The case for legalisation has several pillars; let’s consider three. First, despite intensive monitoring, it’s hard to detect and even harder to prove. Much insider trading clearly occurs without detection – why else does the share price of acquisition targets tend to rise sharply before the acquisition is announced? And people with inside information can often profit simply by not taking action when the uninformed take actions they later regret.

The second point in favour of legalised insider trading is that market prices are supposed to reflect all available information, the better to allocate capital. Insider trades simply hasten that process. This argument is not hugely persuasive on a day-to-day basis but there’s certainly a case that insiders at Enron or the Equity Funding Corporation might have exposed misdeeds sooner if they had felt able to profit by short selling the stock. (A footnote: Ray Dirks, the analyst who did a great deal to expose the Equity Funding scandal, was pursued for insider trading of Equity Funding stock before being acquitted by the US Supreme Court.)

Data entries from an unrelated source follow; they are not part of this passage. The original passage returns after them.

Sulfur metabolism in Ureaplasma urealyticum 2608
Subsystem of AGORA2 Ureaplasma urealyticum 2608, a genome-scale metabolic model of Ureaplasma urealyticum 2608, version 2.01. It holds 5 reactions and 5 genes.

1. S-Methyl-3-phospho-1-thio-D-glycerate phosphohydrolase
   H2O + S-Methyl-3-phospho-1-thio-D-glycerate <-> H+ + S-Methyl-1-thio-D-glycerate + phosphate  (cytosol)
   Genes: US3_RS0102855 or WP_004025504.1

2. Thioredoxin reductase (EC 1.8.1.9)
   H+ + NADPH + Oxidized thioredoxin <-> NADP+ + Reduced thioredoxin  (cytosol)
   Genes: US3_RS0102605 or WP_004025629.1
   MetaNetX MNXR84310

3. Thiosulfate thiol sulfurtransferase
   2 Reduced glutathione + thiosulfate(2-) <-> Oxidized glutathione + Hydrogen sulfide + Sulfite  (cytosol)
   Genes: WP_004025870.1
   MetaNetX MNXR84885

4. Sulfite reductase (ferredoxin), EC 1.8.7.1
   3 Oxidized ferredoxin + 3 H2O + Hydrogen sulfide <-> 3 Reduced ferredoxin + 2 H+ + Sulfite  (cytosol)
   MetaNetX MNXR84814

5. sulfite reductase (NADPH2), EC 1.8.2.2
   3 H2O + Hydrogen sulfide + 3 NADP+ <-> 5 H+ + 3 NADPH + Sulfite  (cytosol)
   MetaNetX MNXR84247

Genes: US3_RS0102855, WP_004025504.1, US3_RS0102605, WP_004025629.1, WP_004025870.1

The final defence of insider trading is that it’s a victimless crime: if you want to sell your shares in Tim Harford Corporation, and I know that record profits are about to be announced, then my swooping in to buy your shares does you no harm: you would have sold them anyway, and you received a better price because I was willing to buy.

The common sense reason to ban insider trading – that it just doesn’t seem fair – is flimsy. So is the argument that small investors won’t play the game if they feel it’s rigged: small investors are at a disadvantage, anyway, and should see that disadvantage with clear eyes.

But there are two reasons to ban insider trading that seem compelling, neither of which receive enough attention in this debate. The first is that insider trades raise the cost of being a market-maker. When secret good news is in the air, insiders will snap up stock. Market-makers will be left holding none, just as the price is rising. Conversely, insiders will dump shares on market-makers just before disaster is about to be revealed. The spreads that market-makers offer must be wide enough to reflect this risk; consequently, we all pay more because of insider trades.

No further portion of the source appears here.